The unforgiving realities of space travel are already affecting the men. Though Captain Franks (Laurence Fishburne, All the Old Knives) remains cool as a cucumber, Nash (Tomer Capone) begins to fear their ship may have been compromised during their sleep. Riding the middle ground is the soft-spoken John (Casey Affleck, Oppenheimer), who had long-dreamed of this mission and isn’t ready to turn back so quickly when Nash raises multiple red flags. However, he’s struggling with memories of Zoe (Emily Beecham, a Cannes Best Actress winner for 2019’s Little Joe, who is surprisingly dull here), a woman he left behind on Earth, and a grip on reality that’s becoming tenuous with every light year they travel.
The premise of R. Scott Adams & Nathan Parker’s screenplay has all the ingredients for an enjoyably paranoid sci-fi thriller, but it falls victim early on to poor pacing and characters you feel nothing for. As the unraveling John, Affleck is method acting his way to exhaustion throughout the film. You can understand why John is having trouble adjusting to life in space, but Affleck presents less as an astronaut besieged by visions and voices and more as an actor who’d rather be anywhere else. Disappointingly, Fishburne is on total autopilot here, leaving Capone to act for the both of them. The result is three actors that feel like they are operating in different solar planes, never uniting in the same star system.
Some of this falls on Håfström to have corrected on set. The director of the Stephen King adaptation 1408 in 2007 and the Stallone-Schwarzenegger vehicle Escape Plan in 2013, Håfström is no stranger to close-quarters filmmaking, but his attempts to build tension in Slingshot are resoundingly flat. In the press notes, Håfström compares this film to his work on 1408, and I can see the parallels between the themes of solitude and an encroaching mental breakdown, but the similarities stop there. While no classic, at least 1408 found its pulse early on and maintained a rhythm. The fact that Slingshot only comes alive in its gripping finale further underlines the problem that this screenplay started with an ending and worked backward, leaving the rest of the overlong film as pure filler.
Even when sci-fi strikes out in plot, word, and deed, the technical elements can offer a reprieve, but even these key points of elevation take a tumble. The costume design looks like it was picked up in a hurry, with the crew sporting what looks suspiciously like sweatpants and a sweat-wicking shirt from Kohl’s. The design of the ship’s interior is a puzzler, too. I was at Walt Disney World recently, and the brightly lit, sanitary, clean lines reminded me of a rejected pre-ride portion of one of their rides. A general lack of imagination on each level makes the entire experience feel uninspired.

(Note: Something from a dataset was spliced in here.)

Column: 41467_2020_20492_MOESM6_ESM.xlsx-hypometh_DMR_traditional-Gene_symbol
Caption: DMRs between LUAD and SCLC using both the traditional and CHALM methods (Supplementary Data **3**)  Supplementary Data 3
Genes (987): ABO ACADS ACOT12 ACOT7 ACSM6 ACSS1 ACTL6B ACTN2 ADAM32 ADAMTS10 ADAMTS17 ADAMTS2 ADAMTS20 ADAMTSL5 ADAP1 ADCY2 ADCY4 ADCY8 ADGRE1 ADGRG1 ADISSP ADPRHL1 ADRA1B ADRB1 ADRB3 AGPAT3 AGRN AGTR1 AHDC1 AHNAK2 AJAP1 ALDH1A3 ALDH3B2 ALG10B ALPK3 ALX3 AMN ANK1 ANKS1B ANO5 ANPEP ANTXRL ANXA8 AP1S1 APC APCDD1L APOBR ARHGAP10 ARHGAP30 ARHGAP45 ARHGEF10 ARHGEF10L ARHGEF16 ARHGEF4 ARL10 ARRDC2 ARSD ARSL ASB7 ASCL1 ASCL2 ASIC2 ASMT ASPG ASS1 ASTN2 ATAD3B ATG9B ATP4B ATP6V1H ATP8A2 AVPR1A AXL AZGP1 B3GAT2 B3GNT3 BAALC BARHL2 BARX2 BCAN BCL2 BCOR BHLHE22 BHLHE23 BICC1 BMP8A BNC1 BOLL BTBD19 C12orf56 C19orf84 C1QL1 C1QL3 C1QTNF6 C1R C2CD4B C2CD4C C3 C8orf88 CACNA1C CACNA1H CACNA1I CACNB2 CACNG2 CACNG6 CACTIN CALHM3 CALHM6 CAMK2N1 CAPZB CASZ1 CAV2 CBLN1 CCDC13 CCDC177 CCDC85C CCER2 CCL20 CCND1 CCNQ CCT8L2 CD163L1 CD22 CD37 CD47 CD99 CDA CDC42EP4 CDH11 CDH2 CDH8 CDK2AP1 CDK5R2 CDO1 CDSN CEACAM16 CEACAM3 CELF2 CELF4 CEP72 CFAP53 CFAP74 CGAS CHAD CHGA CHMP1B CHODL CHST2 CHST7 CIART CIBAR1 CIDEB CITED4 CLCN4 CLDN1 CLDN9 CLEC18A CLEC18C CLIP3 CLMP CLSTN2 CNGA3 CNIH3 CNKSR2 CNNM1 CNR2 COL18A1 COL19A1 COL22A1 COL23A1 COL4A5 CPNE8 CPNE9 CPT1A CPT1C CRACDL CRACR2A CREB3L1 CRLF2 CRTC1 CRYBG2 CSF2RA CSMD2 CTAGE1 CTBP2 CTDP1 CTDSP2 CTNND2 CTSD CTSL CWH43 CXXC1 CXXC5 CYP2A13 CYP2A6 CYP2A7 CYP2B6 CYP2E1 CYP2F1 CYP2S1 CYP2W1 DAB2IP DAD1 DBH DBX2 DCTN1 DDX25 DDX31 DDX43 DDX51 DES DGKE DGKQ DGKZ DHRS7C DIO3 DIP2A DLGAP1 DLGAP2 DLL4 DLX1 DLX2 DMD DMKN DNAH9 DNAJC6 DNMT3A DOK7 DPP6 DPYSL4 DSC1 DUSP22 DYRK1B DZIP1 EBF3 EBF4 ECEL1 EDDM3A EFCC1 EFNA5 EFS EGR4 EHBP1L1 EHD2 EIF3D EIF5A2 EIPR1 ELANE ELAVL4 ELFN2 EMILIN2 EMX2 EN2 ENTREP2 EPHB4 EPHB6 EPS8L1 EPS8L2 ERG ESPNL ETNK2 ETV5 EVPL EVPLL EXOSC4 EXT1 EYA4 F2RL3 FABP3 FABP5 FAIM2 FAM131A FAM131B FAM168B FAM20C FAM222A FAM43B FAM47C FAM78B FAM81A FAR2 FAT1 FAT4 FBL FBLL1 FBLN1 FBN1 FBXO17 FBXO27 FBXO41 FCGBP FCGR2A FCRLB FFAR2 FFAR4 FGF12 FGF13 FGF19 FGF3 FGFBP3 FGFRL1 FIBCD1 FIGN FKBP11 FLRT1 FLT1 FLT3 FMN1 FOXB1 FOXC1 FOXC2 FOXD1 FOXD4L4 FOXE3 FOXG1 FOXP1 FOXQ1 FRRS1L FSCN2 FUT3 FUT4 FXYD1 FXYD5 FXYD7 FZD10 FZD2 FZD9 GABRA5 GABRB3 GABRG3 GAD1 GADD45B GALK1 GALNT9 GALR3 GAS1 GAS7 GATA3 GATA6 GATM GCNT2 GDA GDF10 GDF6 GFI1 GFPT2 GINS2 GIPC2 GJA1 GJD4 GLI3 GLP2R GLRX3 GLT1D1 GMDS GNAL GNB1L GNG4 GOLGA3 GOLGA6L7 GOLGA8K GPC1 GPER1 GPR135 GPR139 GPR150 GPR153 GPR26 GPR37 GPR75-ASB3 GPR88 GPRASP1 GPRASP3 GRAMD1B GRIN2B GRM8 GSE1 GSG1L2 GUCY1A2 GYG2 H2AC11 H2AC25 H2BC26 H3C12 H3C4 H3C7 H4C5 HAAO HAS2 HDGFL3 HECW1 HES2 HES3 HES6 HHEX HIPK3 HIPK4 HMX1 HMX3 HNF1B HOOK2 HOPX HOXA10 HOXA13 HOXB7 HOXC12 HOXC13 HOXC4 HOXC6 HOXD13 HOXD8 HPCAL1 HPDL HR HSF4 HSPA8 ID4 IFITM10 IFNL3 IGF2 IGFBP3 IGLL1 IL1RAP IL27 IL3RA INA INHBA INSL3 INSM1 INSM2 IQANK1 IQSEC1 IQSEC3 IRF4 IRS4 IRX1 IRX2 ISG15 ISYNA1 ITGA4 ITGAD ITGB2 IYD JAKMIP3 JHY JPH2 JPH3 KAZALD1 KAZN KCNA5 KCNA7 KCNAB2 KCNC4 KCNH4 KCNIP3 KCNJ18 KCNK10 KCNK13 KCNN2 KCTD1 KCTD11 KCTD15 KCTD8 KDM4B KDM4C KDM6B KIAA0513 KIF25 KIF26A KIRREL1 KLF8 KLHDC7A KLK5 KLK6 KNDC1 KRT77 LAMB1 LAPTM4A LAYN LEPR LGALS7 LGALS7B LHFPL2 LHFPL3 LHX1 LHX2 LMF1 LMF2 LMO4 LMTK3 LPAR5 LPCAT2 LRATD1 LRFN1 LRFN5 LRIG1 LRRC4 LRRK1 LTB4R LTO1 LY9 LYNX1 LYPD5 MAB21L1 MAD1L1 MAGIX MAP1LC3A MAP3K4 MAPK9 MARCKS MAST4 MATK MBL2 MCF2L MDFI MEAK7 MED16 MEGF6 MEIOC MEIS2 MEOX1 MEST METRNL MFAP3L MGST2 MICA MICALL2 MN1 MOS MRGBP MRTFA MSC MSLN MSN MSX2 MTA2 MUC16 MUC2 MUC5AC MUC5B MXRA8 MYADM MYEOV MYL7 MYO15B MYO1F N4BP3 NALF1 NAP1L5 NAPSA NAV1 NBPF10 NBPF15 NCOR2 NCR2 NECAB1 NECAB2 NEFH NEFM NEXMIF NFIB NHLH2 NHSL1 NHSL3 NID2 NKAIN3 NKPD1 NKX1-1 NKX1-2 NKX2-4 NKX2-6 NKX6-2 NNAT NOP53 NOS1 NOTO NOTUM NPAS4 NPBWR1 NPR3 NPY4R NR2F2 NR3C2 NR5A1 NRARP NRCAM NRG3 NRIP3 NRN1 NRXN2 NSMF NTF3 NTF4 NTN1 NTSR1 NUPR2 OLFM1 ONECUT1 ONECUT2 ONECUT3 OPCML OPHN1 OR1F1 OR1M1 OR2V2 OR4F29 ORAI3 OSBPL5 OSGIN1 OSR1 OTOS PADI1 PADI3 PADI4 PADI6 PARP11 PAX1 PAX5 PAX7 PCDH19 PCDH7 PCDH8 PCDHGC3 PCDHGC5 PCSK6 PDAP1 PDE10A PDE1C PDE4A PDE4D PDE4DIP PDE6B PDXK PDZRN3 PDZRN4 PENK PGAP4 PGGHG PHOX2B PHYKPL PIEZO1 PIK3R5 PIMREG PIRT PITX2 PIWIL1 PKHD1 PKP3 PLA2G2C PLA2G2D PLA2G2F PLA2G4A PLD4 PLEKHN1 PLG PLPP2 PMEPA1 PODNL1 POTEA POU3F2 POU3F3 POU3F4 POU4F3 PPIF PPP1R14C PPP2R3B PPP4R3A PPP4R4 PRAG1 PRDM13 PRDM6 PRDM8 PREX1 PRKAR1B PRKCG PRMT2IP PRMT6 PROB1 PRRX2 PSCA PSD4 PSG1 PSG11 PSG2 PSG3 PSG6 PSG7 PSMA6 PSTPIP2 PTBP1 PTF1A PTGER1 PTGER2 PTGER4 PTGS2 PTH2R PTPN2 PTPRF PTPRJ PXDN PXMP4 QTGAL RAB33A RAC2 RAI1 RAPGEF5 RARA RASA3 RASGEF1C RBM20 RBM24 RBM28 RBP4 RCVRN REC8 RELN RELT RET RFX2 RFX4 RGS22 RHBG RIMS2 RIN1 RIPOR1 RNF212 RNF217 RNF222 RNF223 RNH1 RNLS ROPN1B RPGRIP1 RPN1 RPRM RPRML RPS6KA3 RSPH14 RSPO2 RTN4RL1 RUFY1 RUFY4 RUNX3 RXRA S100A8 S1PR4 SACK1F SALL3 SALL4 SARDH SARM1 SAT1 SCARF2 SCGB3A1 SCHIP1 SCUBE3 SDC2 SDR42E1 SEC31B SELENOV SEMA4A SEPTIN9 SERP2 SERPINE1 SERTAD3 SETBP1 SF3A3 SFMBT1 SFMBT2 SFRP1 SGCD SH2B2 SH2D3A SH3BP4 SHANK2 SHB SHF SHMT2 SHOX2 SHROOM3 SHROOM4 SIM1 SIM2 SIRPA SIRPD SIRPG SIX1 SIX2 SIX6 SLC10A4 SLC16A11 SLC16A8 SLC18A2 SLC19A1 SLC22A2 SLC25A10 SLC26A1 SLC2A10 SLC2A14 SLC2A3 SLC30A10 SLC32A1 SLC35F1 SLC39A10 SLC49A3 SLC4A11 SLC5A5 SLC67A1 SLC6A14 SLC6A17 SLC8A1 SLIT3 SMAD7 SMIM24 SMOC1 SNAPC1 SNTB1 SOST SOX11 SOX17 SOX18 SOX2 SOX3 SP5 SP9 SPACA4 SPAG6 SPATA31E1 SPDYA SPIN4 SPMIP5 SPOCK2 SPON1 SPON2 SPTBN4 SRGAP3 SRPX SRXN1 SSBP3 SSTR3 SSTR4 ST3GAL4 ST6GAL2 ST8SIA6 SULF2 SULT1A1 SULT2B1 SVOPL SYCN SYNM SYT10 SYT14 SYT7 SYT8 SYT9 SYTL3 TAC4 TACC2 TAF1B TAFA5 TAGLN3 TAMALIN TBC1D30 TBR1 TBX1 TBX4 TC2N TCAF1 TCERG1L TCF15 TCF21 TCF24 TCHH TDRD10 TDRD5 TEAD2 TENT4A TET3 TEX22 TFAP2C THSD1 TIAM1 TIGD7 TIMP3 TJP2 TLX2 TLX3 TM6SF2 TMC6 TMEM106C TMEM130 TMEM14C TMEM238L TMEM53 TMEM72 TNFRSF25 TNFSF14 TNFSF9 TNK1 TNNT3 TNRC6C TNXB TOM1L2 TOMM40 TP53TG3B TP53TG3C TPCN1 TPGS1 TPPP TRAPPC9 TRIM2 TRIM5 TRIM56 TRIM6 TRIM71 TRIM73 TRIM74 TRIM9 TRPA1 TRPM4 TRPT1 TSLP TSPAN10 TSPAN32 TSPAN4 TSPYL5 TUBA3E TUBB8 TUBGCP3 TUSC1 TWIST1 TWIST2 UBASH3B UCN ULBP1 USP40 USP6 UTF1 UTRN VASP VAV1 VAV2 VAV3 VGF VIPR2 VSIG10L VSX1 VWA5B1 VWC2 VXN WFS1 WNK2 WNK4 WNT1 WNT7B WWC1 XG XKR4 XPA XYLT2 YBX2 ZACN ZCCHC3 ZDHHC11 ZIC3 ZNF148 ZNF292 ZNF32 ZNF329 ZNF331 ZNF354A ZNF414 ZNF469 ZNF513 ZNF521 ZNF558 ZNF692 ZNF718 ZNF750 ZNF75D ZNF765 ZNF808 ZNF875 ZSCAN10 ZSCAN30 ZSCAN31 ZXDA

It’s telling that Slingshot completed filming in 2022 but has gathered dust on the shelf until now. While it’s becoming more common for films to be held back so studios can find the perfect time to allow audiences to discover a gem, dumping a stinker on an unassuming public has never gone out of style. Releasing Håfström’s aimless outing in the shadow of another space-set film isn’t doing the film any favors by comparison, either. Dated and derivative, the marketing promises thrills and high stakes but delivers zero of the grave chills we crave.